TASK BRIEF | Give back only the lines in the records below from the one with "Further reactions" to the one with "3-phosphate + NAD+", both inclusive, word for word.
INPUT DATA START
Pathway: Starch and sucrose metabolism - Bacillus velezensis YAU B9601-Y2
KEGG pathway bya00500
Organism: Bacillus velezensis YAU B9601-Y2 (Prokaryotes > Bacteria > Bacilli > Bacillus)
Class: Metabolism > Carbohydrate metabolism

Reactions
  D-Glucose 1-phosphate => UDP-glucose. UTP + D-Glucose 1-phosphate <=> Diphosphate + UDP-glucose (R00289, EC 2.7.7.9). Catalysed by UTP--glucose-1-phosphate uridylyltransferase: gtaB3 (BANAU_3471), gtaB1 (BANAU_1956).
  UDP-glucose => Amylose. UDP-glucose + Amylose <=> UDP + Amylose (R00292, EC 2.4.1.11). Catalysed by glycogen synthase: BANAU_3928.
  D-Glucose 1-phosphate <=> D-Glucose 6-phosphate (R08639, EC 5.4.2.2). Catalysed by phosphoglucomutase: yhxB (BANAU_0862).
  D-Glucose 1-phosphate => CDP-glucose. CTP + D-Glucose 1-phosphate <=> Diphosphate + CDP-glucose (R00956, EC 2.7.7.33). Catalysed by glucose-1-phosphate cytidylyltransferase: yfnH (BANAU_0667).
  D-Glucose => D-Glucose 6-phosphate. ATP + D-Glucose <=> ADP + D-Glucose 6-phosphate (R00299, EC 2.7.1.2). Catalysed by glucokinase: glcK (BANAU_2469).
  beta-D-Glucose 1-phosphate <=> D-Glucose 6-phosphate (R11310, EC 5.4.2.6). Catalysed by beta-phosphoglucomutase: pgcM (BANAU_3361).
  D-Glucose 6-phosphate <=> D-Fructose 6-phosphate (R00771, EC 5.3.1.9). Catalysed by glucose-6-phosphate isomerase: pgi (BANAU_3032).
  alpha,alpha'-Trehalose 6-phosphate => D-Glucose + D-Glucose 6-phosphate. H2O + alpha,alpha'-Trehalose 6-phosphate <=> D-Glucose + D-Glucose 6-phosphate (R00837, EC 3.2.1.122, 3.2.1.93). Catalysed by trehalose-6-phosphate hydrolase: treA (BANAU_0715); maltose-6'-phosphate glucosidase: glvA (BANAU_0755).
  alpha,alpha-Trehalose => alpha,alpha'-Trehalose 6-phosphate. alpha,alpha-Trehalose + Protein N(pi)-phospho-L-histidine <=> alpha,alpha'-Trehalose 6-phosphate + Protein histidine (R02780, EC 2.7.1.201). Catalysed by sugar PTS system EIIA component: ypqE (BANAU_2189); trehalose PTS system EIIBC or EIIBCA component: treP (BANAU_0714).
  Cellobiose => 6-Phospho-beta-D-glucosyl-(1,4)-D-glucose. Protein N(pi)-phospho-L-histidine + Cellobiose <=> Protein histidine + 6-Phospho-beta-D-glucosyl-(1,4)-D-glucose (R11172, EC 2.7.1.205). Catalysed by cellobiose PTS system EIIA component: licA (BANAU_3759), ydhN (BANAU_3770); cellobiose PTS system EIIB component: licB (BANAU_3761), ydhM (BANAU_3769); cellobiose PTS system EIIC component: licC1 (BANAU_3745), licC3 (BANAU_3760), ydhO (BANAU_3771).
  6-Phospho-beta-D-glucosyl-(1,4)-D-glucose => D-Glucose 6-phosphate + D-Glucose. 6-Phospho-beta-D-glucosyl-(1,4)-D-glucose + H2O <=> D-Glucose + D-Glucose 6-phosphate (R00839, EC 3.2.1.86). Catalysed by 6-phospho-beta-glucosidase: licH (BANAU_3758); 6-phospho-beta-glucosidase: yckE (BANAU_0301), ydhP (BANAU_3772), bglA (BANAU_2060).
  Cellulose => Cellodextrin. Cellulose + H2O <=> Cellulose + Cellodextrin (R11307, EC 3.2.1.4). Catalysed by endoglucanase: bglC (BANAU_1935).
  Cellodextrin <=> Cellobiose (R11308, EC 3.2.1.4). Catalysed by endoglucanase: bglC.
  Starch <=> Dextrin + Maltose (R02112, EC 3.2.1.1, 3.2.1.133). Catalysed by alpha-amylase: amyE (BANAU_0270); cyclomaltodextrinase / maltogenic alpha-amylase / neopullulanase: mdxD (BANAU_3368).
  Maltose => D-Glucose. Maltose + H2O <=> 2 D-Glucose (R00028, EC 3.2.1.20). Catalysed by alpha-glucosidase: yugT (BANAU_3024).
  Maltose => D-Glucose + beta-D-Glucose 1-phosphate. Maltose + Orthophosphate <=> D-Glucose + beta-D-Glucose 1-phosphate (R01555, EC 2.4.1.8). Catalysed by maltose phosphorylase: yvdK (BANAU_3363).
  Maltose => Maltose 6'-phosphate. Protein N(pi)-phospho-L-histidine + Maltose <=> Protein histidine + Maltose 6'-phosphate (R04111, EC 2.7.1.208). Catalysed by alpha-glucoside PTS system EIICB component: glvC (BANAU_0757); sugar PTS system EIIA component: ypqE.
  Maltose 6'-phosphate => D-Glucose + D-Glucose 6-phosphate. H2O + Maltose 6'-phosphate <=> D-Glucose + D-Glucose 6-phosphate (R00838, EC 3.2.1.122). Catalysed by maltose-6'-phosphate glucosidase: glvA.
  Dextrin => D-Glucose. Dextrin + H2O <=> D-Glucose + Dextrin (R01791, EC 3.2.1.10). Catalysed by oligo-1,6-glucosidase: ycdG (BANAU_0252), malL (BANAU_3362).
  Cyclomaltodextrin => Maltodextrin. Cyclomaltodextrin + H2O <=> Maltodextrin (R03122, EC 3.2.1.54). Catalysed by cyclomaltodextrinase / maltogenic alpha-amylase / neopullulanase: mdxD.
  Maltodextrin => Maltose. Maltodextrin + H2O <=> Maltose (R11262, EC 3.2.1.1, 3.2.1.133). Catalysed by alpha-amylase: amyE; cyclomaltodextrinase / maltogenic alpha-amylase / neopullulanase: mdxD.
  Sucrose => D-Glucose + D-Fructose. Sucrose + H2O <=> D-Fructose + D-Glucose (R00801, EC 3.2.1.10, 3.2.1.20, 3.2.1.26). Catalysed by oligo-1,6-glucosidase: ycdG, malL; alpha-glucosidase: yugT; beta-fructofuranosidase: cscA (BANAU_3357), sacA (BANAU_3709).
  D-Fructose => D-Fructose 6-phosphate. ATP + D-Fructose <=> ADP + D-Fructose 6-phosphate (R00760, EC 2.7.1.4). Catalysed by fructokinase: ydhR (BANAU_3773), ydjE (BANAU_0567).
  Sucrose => Sucrose 6-phosphate. Sucrose + Protein N(pi)-phospho-L-histidine <=> Sucrose 6-phosphate + Protein histidine (R00811, EC 2.7.1.211). Catalysed by sucrose PTS system EIIBCA or EIIBC component: sacP (BANAU_3710), ybbF (BANAU_0172).
  Sucrose 6-phosphate => D-Fructose + D-Glucose 6-phosphate. Sucrose 6-phosphate + H2O <=> D-Fructose + D-Glucose 6-phosphate (R03921, EC 3.2.1.26). Catalysed by beta-fructofuranosidase: cscA, sacA.
  Isomaltose => D-Glucose. Isomaltose + H2O <=> alpha-D-Glucose + D-Glucose (R01718, EC 3.2.1.10). Catalysed by oligo-1,6-glucosidase: ycdG, malL.
  Sucrose => Levan + D-Glucose. D-Glucose + Levan <=> Sucrose + Levan (R05140, EC 2.4.1.10). Catalysed by levansucrase: sacB (BANAU_3942).
  Levan <=> Levanbiose (R11311, EC 3.2.1.65). Catalysed by levanase: sacC (BANAU_3943).
Transport, Outer Membrane in Lentibacillus amyloliquefaciens LAM0015
Subsystem of EMBL GEMs Lentibacillus amyloliquefaciens LAM0015, a genome-scale metabolic model of Lentibacillus amyloliquefaciens LAM0015. It holds 15 reactions.
The model file names no subsystems; reactions are grouped by the subsystem or pathway that their identifiers have in BiGG, VMH, KEGG or MetaCyc.

1. Ketogluconate transport via diffusion  extracellular to periplasm
   2-Dehydro-D-gluconate [extracellular space] <-> 2-Dehydro-D-gluconate [periplasm]

2. 3-methylbutanoic acid transport via diffusion (extracellular to periplasm)
   3-Methylbutanoic acid [extracellular space] <-> 3-Methylbutanoic acid [periplasm]

3. 4-hydroxybenzaldehyde transport via diffusion (extracellular to periplasm)
   4-Hydroxybenzaldehyde [extracellular space] <-> 4-Hydroxybenzaldehyde [periplasm]

4. Benzaldehyde transport via diffusion (Extra-organism to periplasm)
   Benzaldehyde [periplasm] <-> Benzaldehyde [extracellular space]

5. Catechol transport via diffusion  extracellular to periplasm
   Catechol [extracellular space] <-> Catechol [periplasm]

6. Deoxyadenosine transport via diffusion (extracellular to periplasm)
   Deoxyadenosine [extracellular space] <-> Deoxyadenosine [periplasm]

7. Deoxycytidine transport via diffusion (extracellular to periplasm)
   Deoxycytidine [extracellular space] <-> Deoxycytidine [periplasm]

8. Deoxyuridine transport via diffusion (extracellular to periplasm)
   Deoxyuridine [extracellular space] <-> Deoxyuridine [periplasm]

9. Hexadecanoate transport via facilitated irreversible diffusion (extracellular to periplasm)
   Hexadecanoate (n-C16:0) [extracellular space] -> Hexadecanoate (n-C16:0) [periplasm]

10. Hexadecenoate transport via facilitated irreversible diffusion (extracellular to periplasm)
   Hexadecenoate (n-C16:1) [extracellular space] -> Hexadecenoate (n-C16:1) [periplasm]

11. 4-hydroxyphenylacetate transport via diffusion (extracellular to periplasm)
   4-Hydroxyphenylacetate [extracellular space] <-> 4-Hydroxyphenylacetate [periplasm]

12. Octadecenoate (n-C18:1) transport via facilitated irreversible diffusion (extracellular to periplasm)
   Octadecenoate (n-C18:1) [extracellular space] -> Octadecenoate (n-C18:1) [periplasm]

13. Protoheme transport irreversible out via diffusion (periplasm to extracellular)
   Protoheme [periplasm] -> Protoheme [extracellular space]

14. Tetradecanoate transport via facilitated irreversible diffusion (extracellular to periplasm)
   Tetradecanoate (n-C14:0) [extracellular space] -> Tetradecanoate (n-C14:0) [periplasm]

15. Tetradecenoate transport via facilitated irreversible diffusion (extracellular to periplasm)
   Tetradecenoate (n-C14:1) [extracellular space] -> Tetradecenoate (n-C14:1) [periplasm]
Organism: Phyllostachys edulis
Source: MapMan bin assignment (PLAZA 5.0)

Genes assigned to this bin (3):
- PH02Gene43588
- PH02Gene07645
- PH02Gene39099

MapMan bin: Coenzyme metabolism > S-adenosyl methionine (SAM) cycle > S-adenosyl homocysteine hydrolase
Identifier: 7.3.2
Parent terms: is a Coenzyme metabolism > S-adenosyl methionine (SAM) cycle
# Protein homeostasis > protein quality control > cytosolic  Hsp70 chaperone system

Organism: Triticum dicoccoides
Source: MapMan bin assignment (PLAZA 5.0)

Protein homeostasis > protein quality control > cytosolic  Hsp70 chaperone system > chaperone (Hsp70) (18):
- LOC119282457 (heat shock 70 kDa protein 4-like)
- LOC119284953 (heat shock 70 kDa protein 8-like)
- LOC119285282 (heat shock cognate 70 kDa protein 2-like)
- LOC119285290 (heat shock cognate 70 kDa protein-like)
- LOC119290821 (heat shock cognate 70 kDa protein 2-like)
- LOC119291186 (heat shock 70 kDa protein 8-like)
- LOC119295723 (heat shock cognate 70 kDa protein 2)
- LOC119299807 (heat shock cognate 70 kDa protein 2-like)
- LOC119303817 (heat shock cognate 70 kDa protein 2-like)
- LOC119307735 (heat shock cognate 70 kDa protein 2-like)
- LOC119318121 (heat shock cognate 70 kDa protein 2-like)
- LOC119322808 (heat shock cognate 70 kDa protein 2-like)
- LOC119347443 (heat shock 70 kDa protein 4)
- LOC119364800 (heat shock cognate 70 kDa protein 2-like)
- TRIDC3AG051540
- TRIDC4BG036910
- TRIDC5BG022950
- TRIDC5BG073650

Protein homeostasis > protein quality control > cytosolic  Hsp70 chaperone system > co-chaperone (Hsp40) (25):
LOC119341018, LOC119323317, LOC119331395, TRIDC7AG032130, LOC119317370, LOC119332098, TRIDC5AG054460, LOC119302089, LOC119310889, LOC119349288, LOC119322674, LOC119314891, TRIDC7BG022260, LOC119271665, LOC119312116, LOC119275586, LOC119323069, TRIDC3BG042940, LOC119289411, LOC119267741, LOC119303461, LOC119338093, LOC119291726, LOC119311675, LOC119363146

Protein homeostasis > protein quality control > cytosolic  Hsp70 chaperone system > nucleotide exchange factor (FES1) (4):
- LOC119303837 (hsp70-binding protein 1-like)
- LOC119285259 (hsp70 nucleotide exchange factor FES1-like)
- LOC119290844 (hsp70 nucleotide exchange factor FES1-like)
- LOC119312545 (hsp70-binding protein 1-like)

Protein homeostasis > protein quality control > cytosolic  Hsp70 chaperone system > nucleotide exchange factor (BAG) (10):
- LOC119336960 (BAG family molecular chaperone regulator 1-like)
- LOC119269472 (BAG family molecular chaperone regulator 4-like)
- TRIDC5AG046420
- TRIDC3BG056840
- LOC119330666 (BAG family molecular chaperone regulator 3-like)
- LOC119328709 (BAG family molecular chaperone regulator 1-like)
- TRIDC4AG064320
- TRIDC2BG070930
- TRIDC5BG050220
- TRIDC2AG065860

Identifier: 19.1.5
Parent terms: is a Protein homeostasis > protein quality control
Child terms with annotated genes: Protein homeostasis > protein quality control > cytosolic  Hsp70 chaperone system > chaperone (Hsp70) (18); Protein homeostasis > protein quality control > cytosolic  Hsp70 chaperone system > co-chaperone (Hsp40) (25); Protein homeostasis > protein quality control > cytosolic  Hsp70 chaperone system > nucleotide exchange factor (FES1) (4); Protein homeostasis > protein quality control > cytosolic  Hsp70 chaperone system > nucleotide exchange factor (BAG) (10)
Organism: Eutrema salsugineum. Proteins placed by automatic annotation (unreviewed entries).

Member: molybdopterin synthase sulfurtransferase (EC 2.8.1.11); molybdopterin-synthase adenylyltransferase (EC 2.7.7.80). Genes: MOCS3 (EUTSA_v10013463mg, V4LGS7)
  [molybdopterin-synthase sulfur-carrier protein]-C-terminal Gly-Gly-AMP + S-sulfanyl-L-cysteinyl-[cysteine desulfurase] + AH2 = [molybdopterin-synthase sulfur-carrier protein]-C-terminal-Gly-aminoethanethioate + L-cysteinyl-[cysteine desulfurase] + A + AMP + 2 H(+) [RHEA:48612]
  [molybdopterin-synthase sulfur-carrier protein]-C-terminal Gly-Gly + ATP + H(+) = [molybdopterin-synthase sulfur-carrier protein]-C-terminal Gly-Gly-AMP + diphosphate [RHEA:43616]
Member: tRNA carboxymethyluridine synthase (EC 2.3.1.311). Genes: EUTSA_v10013124mg (V4LUN9)
  uridine(34) in tRNA + acetyl-CoA + S-adenosyl-L-methionine + H2O = 5-(carboxymethyl)uridine(34) in tRNA + 5'-deoxyadenosine + L-methionine + CoA + 2 H(+) [RHEA:61020]
Other members. Genes: NCS6 (EUTSA_v10018770mg, V4KJU5), EUTSA_v10028887mg (V4KL03), EUTSA_v10001692mg (V4LHF6), EUTSA_v10021017mg (V4M260), EUTSA_v10022737mg (V4M348), EUTSA_v10012453mg (V4N6S0), EUTSA_v10025158mg (V4P225)

Pathway: 5-methoxycarbonylmethyl-2-thiouridine-tRNA biosynthesis (trna modification) in Eutrema salsugineum.
5-methoxycarbonylmethyl-2-thiouridine-tRNA biosynthesis in Testicularia cyperi

Class: tRNA modification. Proteins placed by automatic annotation (unreviewed entries).

Member. Genes: BCV70DRAFT_94329 (A0A317XPY8)
  L-threonyl-[protein] + ATP = O-phospho-L-threonyl-[protein] + ADP + H(+) [RHEA:46608]
Member: tRNA carboxymethyluridine synthase (EC 2.3.1.311). Genes: BCV70DRAFT_197025 (A0A317XXY5)
  uridine(34) in tRNA + acetyl-CoA + S-adenosyl-L-methionine + H2O = 5-(carboxymethyl)uridine(34) in tRNA + 5'-deoxyadenosine + L-methionine + CoA + 2 H(+) [RHEA:61020]
Other members. Genes: URM1 (BCV70DRAFT_202981, A0A317XG00), URM1 (BCV70DRAFT_202475, A0A317XHK1), BCV70DRAFT_182437 (A0A317XHX2), NCS6 (BCV70DRAFT_90627, A0A317XSC6), NCS2 (BCV70DRAFT_76399, A0A317XW32), BCV70DRAFT_197117 (A0A317XX47), BCV70DRAFT_198150 (A0A317XX48), BCV70DRAFT_209539 (A0A317XZA5)
# Linoleic acid metabolism - Phalacrocorax carbo (great cormorant)
KEGG pathway pcao00591
Organism: Phalacrocorax carbo (great cormorant) (Eukaryotes > Animals > Birds > other Neoaves)
Class: Metabolism > Lipid metabolism

[Reactions]
Phosphatidylcholine => Linoleate. Phosphatidylcholine + H2O <=> 1-Acyl-sn-glycero-3-phosphocholine + Linoleate (R07064, EC 3.1.1.4). Catalysed by secretory phospholipase A2: PLA2G12A (104039475), PLA2G12B (104046488), PLA2G1B (104051137), 104052371; cytosolic phospholipase A2: 104042136, 104042137, 104042382, 104042383, 104046958, 104046959, 104048736; calcium-independent phospholipase A2: PLA2G6 (104052989).
Linoleate => 9(10)-EpOME. Linoleate + Oxygen + NADPH + H+ <=> 9(10)-EpOME + NADP+ + H2O (R07055, EC 1.14.14.1). Catalysed by cytochrome P450 family 2 subfamily C: CYP2C45 (104045589), CYP2AF1 (104049798); cytochrome P450 family 2 subfamily J: CYP2J25 (104041925), 104041927; cytochrome P450 family 3 subfamily A: 104053499, 104053500.
Linoleate => 12(13)-EpOME. Linoleate + Oxygen + NADPH + H+ <=> 12(13)-EpOME + NADP+ + H2O (R07056, EC 1.14.14.1). Catalysed by cytochrome P450 family 2 subfamily C: CYP2C45, CYP2AF1; cytochrome P450 family 2 subfamily J: CYP2J25, 104041927; cytochrome P450 family 3 subfamily A: 104053499, 104053500.
Glycolysis / Gluconeogenesis - Fervidicoccus fontis
KEGG pathway ffo00010
Organism: Fervidicoccus fontis (Prokaryotes > Archaea > Thermoproteota > Fervidicoccus)
Class: Metabolism > Carbohydrate metabolism

Glycolysis is the process of converting glucose into pyruvate and generating small amounts of ATP (energy) and NADH (reducing power). It is a central pathway that produces important precursor metabolites: six-carbon compounds of glucose-6P and fructose-6P and three-carbon compounds of glycerone-P, glyceraldehyde-3P, glycerate-3P, phosphoenolpyruvate, and pyruvate. Acetyl-CoA, another important precursor metabolite, is produced by oxidative decarboxylation of pyruvate. When the enzyme genes of this pathway are examined in completely sequenced genomes, the reaction steps of three-carbon compounds from glycerone-P to pyruvate form a conserved core module, which is found in almost all organisms and which sometimes contains operon structures in bacterial genomes. Gluconeogenesis is a synthesis pathway of glucose from noncarbohydrate precursors. It is essentially a reversal of glycolysis with minor variations of alternative paths.

Gluconeogenesis, oxaloacetate => fructose-6P (module M00003, complete in this genome)
1. Oxaloacetate => Phosphoenolpyruvate. ATP + Oxaloacetate <=> ADP + Phosphoenolpyruvate + CO2 (R00341, EC 4.1.1.49). Catalysed by phosphoenolpyruvate carboxykinase (ATP): FFONT_0613.
2. Phosphoenolpyruvate <=> 2-Phospho-D-glycerate. 2-Phospho-D-glycerate <=> Phosphoenolpyruvate + H2O (R00658, EC 4.2.1.11). Catalysed by enolase 1/2/3: FFONT_0133.
3. 2-Phospho-D-glycerate <=> 3-Phospho-D-glycerate (R01518, EC 5.4.2.12). Catalysed by 2,3-bisphosphoglycerate-independent phosphoglycerate mutase: FFONT_1131.
4. 3-Phospho-D-glycerate <=> 3-Phospho-D-glyceroyl phosphate. ATP + 3-Phospho-D-glycerate <=> ADP + 3-Phospho-D-glyceroyl phosphate (R01512, EC 2.7.2.3). Catalysed by phosphoglycerate kinase: FFONT_0408.
5. 3-Phospho-D-glyceroyl phosphate <=> D-Glyceraldehyde 3-phosphate. D-Glyceraldehyde 3-phosphate + Orthophosphate + NAD+ <=> 3-Phospho-D-glyceroyl phosphate + NADH + H+ (R01061, EC 1.2.1.59). Catalysed by glyceraldehyde-3-phosphate dehydrogenase (NAD(P)+) (phosphorylating): FFONT_0242. Alternatively: D-Glyceraldehyde 3-phosphate + Orthophosphate + NADP+ <=> 3-Phospho-D-glyceroyl phosphate + NADPH + H+ (R01063, EC 1.2.1.59). Catalysed by glyceraldehyde-3-phosphate dehydrogenase (NAD(P)+) (phosphorylating): FFONT_0242.
6. D-Glyceraldehyde 3-phosphate <=> Glycerone phosphate (R01015, EC 5.3.1.1). Catalysed by triosephosphate isomerase (TIM): FFONT_0900.
7. Glycerone phosphate + D-Glyceraldehyde 3-phosphate <=> D-Fructose 1,6-bisphosphate. D-Fructose 1,6-bisphosphate <=> Glycerone phosphate + D-Glyceraldehyde 3-phosphate (R01068, EC 4.1.2.13). Catalysed by fructose 1,6-bisphosphate aldolase/phosphatase: FFONT_0961.
8. D-Fructose 1,6-bisphosphate => D-Fructose 6-phosphate. D-Fructose 1,6-bisphosphate + H2O <=> D-Fructose 6-phosphate + Orthophosphate (R00762, EC 3.1.3.11). Catalysed by fructose 1,6-bisphosphate aldolase/phosphatase: FFONT_0961.

Glycolysis (Embden-Meyerhof pathway), glucose => pyruvate (module M00001, partly present)
1. alpha-D-Glucose => alpha-D-Glucose 6-phosphate. Reaction R01786 or R02189 or R09085. No gene of this genome is placed on this step.
2. alpha-D-Glucose 6-phosphate <=> D-Fructose 6-phosphate (R13199, EC 5.3.1.9). Catalysed by glucose/mannose-6-phosphate isomerase: FFONT_0489.
3. D-Fructose 6-phosphate => D-Fructose 1,6-bisphosphate. Reaction R00756 or R05805. No gene of this genome is placed on this step.
4. D-Fructose 1,6-bisphosphate <=> Glycerone phosphate + D-Glyceraldehyde 3-phosphate. Reaction R01068 (FFONT_0961), as in step 7 of module M00003.
5. Glycerone phosphate <=> D-Glyceraldehyde 3-phosphate. Reaction R01015 (FFONT_0900), as in step 6 of module M00003.
6. D-Glyceraldehyde 3-phosphate <=> 3-Phospho-D-glyceroyl phosphate. Reaction R01061 (FFONT_0242), as in step 5 of module M00003. Alternatively: Reaction R01063 (FFONT_0242), as in step 5 of module M00003.
7. 3-Phospho-D-glyceroyl phosphate <=> 3-Phospho-D-glycerate. Reaction R01512 (FFONT_0408), as in step 4 of module M00003.
8. 3-Phospho-D-glycerate <=> 2-Phospho-D-glycerate. Reaction R01518 (FFONT_1131), as in step 3 of module M00003.
9. 2-Phospho-D-glycerate <=> Phosphoenolpyruvate. Reaction R00658 (FFONT_0133), as in step 2 of module M00003.
10. Phosphoenolpyruvate => Pyruvate. ATP + Pyruvate <=> ADP + Phosphoenolpyruvate (R00200, EC 2.7.1.40). Catalysed by pyruvate kinase: FFONT_0340.

Further reactions
- Pyruvate <=> Acetyl-CoA. 2 Reduced ferredoxin + Acetyl-CoA + CO2 + 2 H+ <=> 2 Oxidized ferredoxin + Pyruvate + CoA (R01196, EC 1.2.7.1, 1.2.7.11). Catalysed by pyruvate ferredoxin oxidoreductase alpha subunit: FFONT_0327, FFONT_0933, FFONT_1205; pyruvate ferredoxin oxidoreductase beta subunit: FFONT_0326, FFONT_0934, FFONT_1204; pyruvate ferredoxin oxidoreductase delta subunit: FFONT_1206, FFONT_0328; pyruvate ferredoxin oxidoreductase gamma subunit: FFONT_1207, FFONT_0329; 2-oxoglutarate/2-oxoacid ferredoxin oxidoreductase subunit alpha: FFONT_0552; 2-oxoglutarate/2-oxoacid ferredoxin oxidoreductase subunit beta: FFONT_0551.
- Enzyme N6-(dihydrolipoyl)lysine <=> Enzyme N6-(lipoyl)lysine. Enzyme N6-(dihydrolipoyl)lysine + NAD+ <=> Enzyme N6-(lipoyl)lysine + NADH + H+ (R07618, EC 1.8.1.4). Catalysed by dihydrolipoyl dehydrogenase: FFONT_0888.
- alpha-D-Glucose 6-phosphate <=> beta-D-Glucose 6-phosphate (R02739, EC 5.3.1.9). Catalysed by glucose/mannose-6-phosphate isomerase: FFONT_0489.
- alpha-D-Glucose 6-phosphate <=> beta-D-Fructose 6-phosphate (R02740, EC 5.3.1.9). Catalysed by glucose/mannose-6-phosphate isomerase: FFONT_0489.
- D-Glyceraldehyde 3-phosphate => 3-Phospho-D-glycerate. D-Glyceraldehyde 3-phosphate + NADP+ + H2O <=> 3-Phospho-D-glycerate + NADPH + H+ (R01058, EC 1.2.1.90). Catalysed by glyceraldehyde-3-phosphate dehydrogenase [NAD(P)+]: FFONT_0138.
- D-Glyceraldehyde 3-phosphate => 3-Phospho-D-glycerate. D-Glyceraldehyde 3-phosphate + NAD+ + H2O <=> 3-Phospho-D-glycerate + NADH + H+ (R10860, EC 1.2.1.90). Catalysed by glyceraldehyde-3-phosphate dehydrogenase [NAD(P)+]: FFONT_0138.
- Pyruvate <=> Phosphoenolpyruvate. ATP + Pyruvate + Orthophosphate <=> AMP + Phosphoenolpyruvate + Diphosphate (R00206, EC 2.7.9.1). Catalysed by pyruvate, orthophosphate dikinase: FFONT_0343.
- Acetyl-CoA => Acetate. ATP + Acetate + CoA <=> ADP + Acetyl-CoA + Orthophosphate (R00229, EC 6.2.1.13). Catalysed by acetate---CoA ligase (ADP-forming) subunit alpha: FFONT_0423, FFONT_0734, FFONT_1024; acetate---CoA ligase (ADP-forming) subunit beta: FFONT_1213.
- D-Glucose 1-phosphate <=> alpha-D-Glucose 6-phosphate (R00959, EC 5.4.2.2). Catalysed by phosphomannomutase / phosphoglucomutase: FFONT_0402.

Compounds on the map
Pyruvate; Acetyl-CoA; D-Glucose; Acetate; Oxaloacetate; Thiamin diphosphate; Phosphoenolpyruvate; Acetaldehyde; D-Fructose 6-phosphate; D-Glucose 1-phosphate; Glycerone phosphate; D-Glyceraldehyde 3-phosphate; (S)-Lactate; 3-Phospho-D-glycerate; beta-D-Glucose; 3-Phospho-D-glyceroyl phosphate; alpha-D-Glucose; D-Fructose 1,6-bisphosphate; Ethanol; 2-Phospho-D-glycerate; alpha-D-Glucose 6-phosphate; 2,3-Bisphospho-D-glycerate; beta-D-Glucose 6-phosphate; Salicin; 2-(alpha-Hydroxyethyl)thiamine diphosphate; Arbutin; Arbutin 6-phosphate; Salicin 6-phosphate; Enzyme N6-(lipoyl)lysine; Enzyme N6-(dihydrolipoyl)lysine; [Dihydrolipoyllysine-residue acetyltransferase] S-acetyldihydrolipoyllysine

Modules complete in this genome
- Glycolysis, core module involving three-carbon compounds (M00002)
- Gluconeogenesis, oxaloacetate => fructose-6P (M00003)
- Pyruvate oxidation, pyruvate => acetyl-CoA (M00307)

Related pathways
- Citrate cycle (TCA cycle); Pentose phosphate pathway; Starch and sucrose metabolism; Pyruvate metabolism; Propanoate metabolism; Carbon fixation by Calvin cycle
INPUT DATA END
OUTPUT OF THE EXERCISE |
Further reactions
- Pyruvate <=> Acetyl-CoA. 2 Reduced ferredoxin + Acetyl-CoA + CO2 + 2 H+ <=> 2 Oxidized ferredoxin + Pyruvate + CoA (R01196, EC 1.2.7.1, 1.2.7.11). Catalysed by pyruvate ferredoxin oxidoreductase alpha subunit: FFONT_0327, FFONT_0933, FFONT_1205; pyruvate ferredoxin oxidoreductase beta subunit: FFONT_0326, FFONT_0934, FFONT_1204; pyruvate ferredoxin oxidoreductase delta subunit: FFONT_1206, FFONT_0328; pyruvate ferredoxin oxidoreductase gamma subunit: FFONT_1207, FFONT_0329; 2-oxoglutarate/2-oxoacid ferredoxin oxidoreductase subunit alpha: FFONT_0552; 2-oxoglutarate/2-oxoacid ferredoxin oxidoreductase subunit beta: FFONT_0551.
- Enzyme N6-(dihydrolipoyl)lysine <=> Enzyme N6-(lipoyl)lysine. Enzyme N6-(dihydrolipoyl)lysine + NAD+ <=> Enzyme N6-(lipoyl)lysine + NADH + H+ (R07618, EC 1.8.1.4). Catalysed by dihydrolipoyl dehydrogenase: FFONT_0888.
- alpha-D-Glucose 6-phosphate <=> beta-D-Glucose 6-phosphate (R02739, EC 5.3.1.9). Catalysed by glucose/mannose-6-phosphate isomerase: FFONT_0489.
- alpha-D-Glucose 6-phosphate <=> beta-D-Fructose 6-phosphate (R02740, EC 5.3.1.9). Catalysed by glucose/mannose-6-phosphate isomerase: FFONT_0489.
- D-Glyceraldehyde 3-phosphate => 3-Phospho-D-glycerate. D-Glyceraldehyde 3-phosphate + NADP+ + H2O <=> 3-Phospho-D-glycerate + NADPH + H+ (R01058, EC 1.2.1.90). Catalysed by glyceraldehyde-3-phosphate dehydrogenase [NAD(P)+]: FFONT_0138.
- D-Glyceraldehyde 3-phosphate => 3-Phospho-D-glycerate. D-Glyceraldehyde 3-phosphate + NAD+ + H2O <=> 3-Phospho-D-glycerate + NADH + H+ (R10860, EC 1.2.1.90). Catalysed by glyceraldehyde-3-phosphate dehydrogenase [NAD(P)+]: FFONT_0138.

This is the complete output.